[Stored entries]

# High-throughput cluster 35
Organism: Saccharomyces cerevisiae S288C
Source: YHTP2008, clusters from affinity purification and mass spectrometry

Subunits:
1. EXO70
2. EXO84
3. SEC10
4. SEC15
5. SEC3
6. SEC5
7. SEC6
8. SEC8

Related known complex: Exocyst complex
Reaction class: C1b-C1y:*-C1y:C1z+O1a-C1y+O1a; C1y-C1y:C1z+*-*+C1y:C1y+O1a-C1y+O1a; C1z-C1y:C1y-*:C1b+C1y+O1a-C1y+C1y+O1a
KEGG reaction class RC01926 (atom-type changes at the reaction centre, the different atoms and the matched atoms)

## Substrate-product pairs
- dTDP-L-rhamnose / dTDP-L-dihydrostreptose

## Reactions
- dTDP-L-rhamnose <=> dTDP-L-dihydrostreptose (R05516)

## Pathways
- Streptomycin biosynthesis (rn00521)
- Metabolic pathways (rn01100)
- Biosynthesis of nucleotide sugars (rn01250)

*What needs to be done:*
Starting at the line with "## Substrate-product pairs", copy every line up to and including the last one in the entries above.

*Solution to the problem:*
## Substrate-product pairs
- dTDP-L-rhamnose / dTDP-L-dihydrostreptose

## Reactions
- dTDP-L-rhamnose <=> dTDP-L-dihydrostreptose (R05516)

## Pathways
- Streptomycin biosynthesis (rn00521)
- Metabolic pathways (rn01100)
- Biosynthesis of nucleotide sugars (rn01250)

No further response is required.